Village in Azerbaijan

Krkjan (Քրքջան) or Karkijahan (Kərkicahan) is a settlement near the city of Stepanakert. The village had an Armenian-majority population prior to the Khaibalikend massacre in 1919 and subsequently an Azerbaijani-majority population prior to the Nagorno-Karabakh conflict in 1988.

== History ==
=== Pre-Soviet period ===
In 1886, the village had an Armenian-majority population, consisting entirely of farmers.

In June 1919, the village and the neighboring villages of Ghaibalishen (Khaibalikend), Jamilli, and Pahlul were looted and destroyed in the Khaibalikend massacre with 600-700 ethnic Armenians being killed by armed Kurdish irregulars and Azerbaijani soldiers.

=== Soviet Union ===
During the early Soviet period, the village was a district within the city of Stepanakert in the Nagorno-Karabakh Autonomous Oblast of the Azerbaijan SSR, known as Karkijan (Kərkican). In 1988, the district was given the status of an urban-type settlement, after Azerbaijani IDPs from Stepanakert settled in the village. Tensions steadily grew between Azerbaijanis of Karkijahan and Armenians of Stepanakert. In one incident on 5 May 1989, three locals and four soldiers were wounded. Similar incidents were recorded in July 1989, and November 1991.
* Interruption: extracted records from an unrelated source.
Tetrahydrobiopterin metabolism in Aliivibrio salmonicida
Subsystem of Aliivibrio_salmonicida_A_NWS_MAG_00012_testmultiplegenomes (TheMEMOLab/SalmonMicrobialGenomeAtlas_SMGA), a genome-scale metabolic model of Aliivibrio salmonicida. It holds 3 reactions and 2 genes.

1. 6, 7-Dihydropteridine Reductase, EC 1.5.1.34
   6,7-dihydrobiopterin + H+ + NADH -> NAD+ + 5,6,7,8-tetrahydrobiopterin  (cytosol)
   Genes: Aliivibrio_salmonicida_A_NWS_MAG_00012__testmultiplegenomes.RAST.CDS.2792

2. GTP Cyclohydrolase I, EC 3.5.4.16
   GTP + H2O -> 7,8-dihydroneopterin 3-triphosphate(4-) + Formate + H+  (cytosol)
   Genes: Aliivibrio_salmonicida_A_NWS_MAG_00012__testmultiplegenomes.RAST.CDS.539

3. NADPH:6, 7-Dihydropteridine Oxidoreductase Ec:1.5.1.34
   6,7-dihydrobiopterin + H+ + NADPH -> NADP+ + 5,6,7,8-tetrahydrobiopterin  (cytosol)
   Genes: Aliivibrio_salmonicida_A_NWS_MAG_00012__testmultiplegenomes.RAST.CDS.2792

Genes: Aliivibrio_salmonicida_A_NWS_MAG_00012__testmultiplegenomes.RAST.CDS.2792, Aliivibrio_salmonicida_A_NWS_MAG_00012__testmultiplegenomes.RAST.CDS.539
EMBL GEMs Streptococcus gallolyticus subsp gallolyticus DSM 16831: Cell Envelope Biosynthesis
Organism: Streptococcus gallolyticus subsp gallolyticus DSM 16831
98 reactions and 32 genes.
The model file names no subsystems; reactions are grouped by the subsystem or pathway that their identifiers have in BiGG, VMH, KEGG or MetaCyc.

1. 3-oxoacyl-[acyl-carrier-protein] reductase (n-C4:0), EC 1.1.1.100
   Acetoacetyl-ACP + H+ + NADPH <-> (3R)-3-Hydroxyacyl-[acyl-carrier protein] + NADP+  (cytosol)
   Genes: WP_039694857.1 or WP_077496621.1

2. 3-hydroxyacyl-[acyl-carrier-protein] dehydratase (n-C4:0), EC 4.2.1.58
   (3R)-3-Hydroxyacyl-[acyl-carrier protein] -> But-2-enoyl-[acyl-carrier protein] + H2O  (cytosol)
   Genes: fabZ [WP_009853419_1]

3. Enoyl-[acyl-carrier-protein] reductase (NADH) (n-C4:0), EC 2.3.1.-
   But-2-enoyl-[acyl-carrier protein] + H+ + NADH -> Butyryl-ACP (n-C4:0ACP) + NAD+  (cytosol)
   Genes: fabK [WP_009853414_1]

4. 3-oxoacyl-[acyl-carrier-protein] synthase (n-C6:0), EC 2.3.1.86
   Butyryl-ACP (n-C4:0ACP) + H+ + Malonyl-[acyl-carrier protein] -> 3-Oxohexanoyl-[acyl-carrier protein] + Acyl carrier protein + CO2  (cytosol)
   Genes: fabF [WP_009853417_1] or WP_077496216.1

5. 3-oxoacyl-[acyl-carrier-protein] reductase (n-C6:0), EC 2.3.1.86
   3-Oxohexanoyl-[acyl-carrier protein] + H+ + NADPH <-> (R)-3-Hydroxyhexanoyl-[acyl-carrier protein] + NADP+  (cytosol)
   Genes: WP_039694857.1 or WP_077496621.1

6. 3-hydroxyacyl-[acyl-carrier-protein] dehydratase (n-C6:0), EC 4.2.1.59
   (R)-3-Hydroxyhexanoyl-[acyl-carrier protein] -> H2O + Trans-Hex-2-enoyl-[acyl-carrier protein]  (cytosol)
   Genes: fabZ [WP_009853419_1]

7. Enoyl-[acyl-carrier-protein] reductase (NADH) (n-C6:0), EC 2.3.1.-
   H+ + NADH + Trans-Hex-2-enoyl-[acyl-carrier protein] -> Hexanoyl-ACP (n-C6:0ACP) + NAD+  (cytosol)
   Genes: fabK [WP_009853414_1]

8. 3-oxoacyl-[acyl-carrier-protein] synthase (n-C8:0), EC 2.3.1.86
   H+ + Hexanoyl-ACP (n-C6:0ACP) + Malonyl-[acyl-carrier protein] -> 3-Oxooctanoyl-[acyl-carrier protein] + Acyl carrier protein + CO2  (cytosol)
   Genes: fabF [WP_009853417_1] or WP_077496216.1

9. 3-oxoacyl-[acyl-carrier-protein] reductase (n-C8:0), EC 2.3.1.86
   3-Oxooctanoyl-[acyl-carrier protein] + H+ + NADPH <-> (R)-3-Hydroxyoctanoyl-[acyl-carrier protein] + NADP+  (cytosol)
   Genes: WP_039694857.1 or WP_077496621.1

10. 3-hydroxyacyl-[acyl-carrier-protein] dehydratase (n-C8:0), EC 4.2.1.59
   (R)-3-Hydroxyoctanoyl-[acyl-carrier protein] -> H2O + Trans-Oct-2-enoyl-[acyl-carrier protein]  (cytosol)
   Genes: fabZ [WP_009853419_1]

=== First Nagorno-Karabakh War ===
The settlement had an Azerbaijani-majority population of 1,796 inhabitants prior to the outbreak of the Nagorno-Karabakh conflict in 1988. Following the expulsion of ethnic Azerbaijanis from the city of Stepanakert in 1988, most of them settled in Karkijahan. Armenian troops entered Karkijahan on 29 December 1991, and established full control over it the following day. By the time of its capture, most of the village's Azerbaijani population had already left the village. According to Azerbaijan, 34 people, including 3 women and 2 minors, were killed during the battles. During the hostilities in Karkijahan, a journalist of Radio Mayak, Leonid Lazarevich, was killed. Azerbaijani forces recaptured the village by 31 December, however it was finally retaken by Armenian forces in late January - early February 1992. The village was subsequently burned to the ground by Armenian forces.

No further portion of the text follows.